Pieczony kurczak po peruwiańsku
Pieczonego kurczaka chyba nie da się nie lubić. W wersji peruwiańskiej smakuje naprawdę wyśmienicie - jest niezwykle aromatyczny, soczysty i delikatny. Wygląda jakby się przypalił, ale to tylko skorupka z przypraw. Pyszne są również towarzyszące mu warzywa przesiąknięte smakiem cytryny. W oryginalnym przepisie występuje jeszcze kolba kukurydzy, ale ją pominęłam.
Pieczony kurczak po peruwiańsku
- 1 1/2 łyżeczki oleju + do posmarowania
- 1 1/2 łyżki mielonej słodkiej papryki
- 1 łyżka mielonego kuminu
- 1 łyżeczka oregano
- 1/2 łyżeczki soli
- 1 łyżeczka mielonego pieprzu
- 2 1/2 łyżki białego octu winnego
- 5 ząbków czosnku
- 2 cebule
- 2 czerwone papryki
- 1/2 cytryny
- 1 kurczak zagrodowy (ok. 1,5 kg)
1) Wymieszać olej, przyprawy, ocet i drobno posiekany czosnek.
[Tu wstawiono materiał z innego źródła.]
NNDMBRT: Nicotinate-nucleotide dimethylbenzimidazole phosphoribosyltransferase | 5,6-dimethylbenzimidazole + nicotinate D-ribonucleotide(2-) → alpha-ribazole 5'-phosphate(2-) + hydron + nicotinate | cytosol | 2.4.2.21 | NGEAGJBI_04439 | -
RZ5PP: alpha-ribazole 5-phosphate phosphatase | alpha-ribazole 5'-phosphate(2-) + H2O → phosphate + alpha-ribazole | cytosol | 3.1.3.73 | NGEAGJBI_02538 | -
ADOCBLS: Adenosylcobalamin 5'-phosphate synthase | adenosylcobinamide guanosyl diphosphate(1-) + alpha-ribazole → cobamamide + guanosine 5'-monophosphate(2-) + hydron | cytosol | 2.7.8.26 | NGEAGJBI_04440 | -
CBLAT: cob(I)alamin adenosyltransferase | ATP(4-) + cob(I)alamin(1-) + hydron ⇌ cobamamide + triphosphate(4-) | cytosol | 2.5.1.17 | NGEAGJBI_03466 | -
CBIAT: Cobinamide adenyltransferase | ATP(4-) + cobinamide + hydron ⇌ adenosylcobinamide + triphosphate(4-) | cytosol | 2.5.1.17 | NGEAGJBI_03466 | -
ADOCBIK: Adenosyl cobinamide kinase | adenosylcobinamide + ATP(4-) → adenosylcobinamide phosphate(1-) + ADP(3-) + hydron | cytosol | 2.7.1.156 | NGEAGJBI_04441 | -
ACBIPGT: Adenosyl cobinamide phosphate guanyltransferase | adenosylcobinamide phosphate(1-) + GTP(4-) + hydron → adenosylcobinamide guanosyl diphosphate(1-) + diphosphate(3-) | cytosol | 2.7.7.62 | NGEAGJBI_04441 | -
__Ecoli_panGEMs__FADRx: FAD reductase | FAD + hydron + NADH(2-) → FADH2(2-) + NAD(1-) | cytosol | - | NGEAGJBI_00936 | -
__Ecoli_panGEMs__FE3Ri: Fe(III) reduction | FADH2(2-) + 2 iron(3+) → FAD + 2 iron(2+) + 2 hydron | cytosol | - | NGEAGJBI_00936 | -
__Ecoli_panGEMs__S2FE2SS: SUF [2Fe-2S] Synthesis | SufBCD scaffold complex + 2 SufSE with bound sulfur + ATP(4-) + FADH2(2-) + 2 iron(2+) + H2O → FAD + SufBCD with bound [2Fe-2S] cluster + 2 SufSE sulfur acceptor complex + ADP(3-) + 7 hydron + phosphate | cytosol | - | NGEAGJBI_03989 and NGEAGJBI_03992 and NGEAGJBI_03990 and NGEAGJBI_03991 and NGEAGJBI_03988 | -
__Ecoli_panGEMs__S2FE2ST: SUF [2Fe-2S] Transfer | SufBCD with bound [2Fe-2S] cluster + 4 hydron → di-mu-sulfido-diiron(2+) + SufBCD scaffold complex | cytosol | - | NGEAGJBI_03991 and NGEAGJBI_03990 and NGEAGJBI_03993 and NGEAGJBI_03992 | -
__Ecoli_panGEMs__BTS5: Biotin synthase | di-mu-sulfido-diiron(2+) + (S)-S-adenosyl-L-methionine + (4R,5S)-dethiobiotin(1-) → [2Fe-1S] desulfurated iron-sulfur cluster + biotinate + 5'-deoxyadenosine + hydron + L-methionine | cytosol | - | NGEAGJBI_02685 | -
__Ecoli_panGEMs__S2FE2SR: SUF [2Fe-2S] regeneration | [2Fe-1S] desulfurated iron-sulfur cluster + SufBCD scaffold complex + SufSE with bound sulfur + ATP(4-) + H2O → SufBCD with bound [2Fe-2S] cluster + SufSE sulfur acceptor complex + ADP(3-) + 5 hydron + phosphate | cytosol | - | NGEAGJBI_03989 and NGEAGJBI_03988 and NGEAGJBI_03991 and NGEAGJBI_03990 and NGEAGJBI_03992 | -
__Ecoli_panGEMs__S2FE2SS2: SUF [2Fe-2S] Synthesis II | SufBCD with bound [2Fe-2S] cluster + 2 SufSE with bound sulfur + ATP(4-) + FADH2(2-) + 2 iron(2+) + H2O → FAD + SufBCD with two bound [2Fe-2S] clusters + 2 SufSE sulfur acceptor complex + ADP(3-) + 7 hydron + phosphate | cytosol | - | NGEAGJBI_03989 and NGEAGJBI_03992 and NGEAGJBI_03990 and NGEAGJBI_03991 and NGEAGJBI_03988 | -
__Ecoli_panGEMs__S4FE4SR: SUF [4Fe-4S] Reduction | SufBCD with two bound [2Fe-2S] clusters + FADH2(2-) + 2 hydron → FAD + SufBCD with bound [4Fe-4S] cluster | cytosol | - | NGEAGJBI_03991 and NGEAGJBI_03990 and NGEAGJBI_03992 | -
__Ecoli_panGEMs__S4FE4ST: SUF [4Fe-4S] Transfer | SufBCD with bound [4Fe-4S] cluster + 4 hydron → tetra-mu3-sulfido-tetrairon(2+) + SufBCD scaffold complex | cytosol | - | NGEAGJBI_03991 and NGEAGJBI_03990 and NGEAGJBI_03993 and NGEAGJBI_03992 | -
__Ecoli_panGEMs__LIPOS: Lipoate synthase | tetra-mu3-sulfido-tetrairon(2+) + Octanoate (protein bound) + 2 (S)-S-adenosyl-L-methionine + hydron + NAD(1-) → di-mu-sulfido-diiron(2+) + Lipoate (protein bound) + 2 5'-deoxyadenosine + 2 iron(2+) + 2 L-methionine + NADH(2-) | cytosol | - | NGEAGJBI_02528 | -
__Ecoli_panGEMs__I2FE2SS: ISC [2Fe-2S] Synthesis | 2 IscS with bound sulfur + IscU scaffold protein + FADH2(2-) + 2 iron(2+) → FAD + 2 IscS sulfur acceptor protein + IscU with bound [2Fe-2S] cluster + 6 hydron | cytosol | - | NGEAGJBI_05014 and NGEAGJBI_05013 | -
__Ecoli_panGEMs__ICYSDS: ISC Cysteine desulfuration | IscS sulfur acceptor protein + L-cysteine zwitterion → IscS with bound sulfur + L-alanine | cytosol | - | NGEAGJBI_05014 | -
__Ecoli_panGEMs__MOADSUx: MoaD sulfuration (nadh, assumed) | IscS with bound sulfur + MoaD Protein with bound AMP + NADH(2-) → IscS sulfur acceptor protein + MoaD Protein with thiocarboxylate + adenosine 5'-monophosphate(2-) + NAD(1-) | cytosol | - | NGEAGJBI_02694 and NGEAGJBI_05014 | -
__Ecoli_panGEMs__MPTS: Molybdopterin synthase | Cyclic pyranopterin monophosphate + 2 MoaD Protein with thiocarboxylate + copper(2+) → 2 MoaD Protein with carboxylate + Molybdopterin + 5 hydron | cytosol | - | NGEAGJBI_02695 and NGEAGJBI_02694 | -
__Ecoli_panGEMs__MPTSS: Molybdopterin synthase sulfurylase | MoaD Protein with carboxylate + ATP(4-) + hydron → MoaD Protein with bound AMP + diphosphate(3-) | cytosol | - | NGEAGJBI_02738 | -
__Ecoli_panGEMs__MPTAT: Molybdopterin adenylyltransferase | Molybdopterin + ATP(4-) + hydron → Adenylated molybdopterin + diphosphate(3-) | cytosol | - | NGEAGJBI_01904 | -
__Ecoli_panGEMs__BMOCOS: Bis-molybdenum cofactor synthase | Molybdenum cofactor + Adenylated molybdopterin → Bis-molybdenum cofactor + adenosine 5'-monophosphate(2-) + copper(2+) | cytosol | - | NGEAGJBI_02739 | -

2) Cebulę cienko posiekać, a paprykę pokroić na spore kawałki.
3) Wymieszać warzywa z jedną łyżką pasty i przełożyć do nasmarowanego olejem naczynia żaroodpornego.
4) Do środka kurczaka włożyć kilka plastrów cytryny.
5) Warzywa przesunąć na boki naczynia, położyć w nim kurczaka i położyć na warzywach resztę plastrów cytryny.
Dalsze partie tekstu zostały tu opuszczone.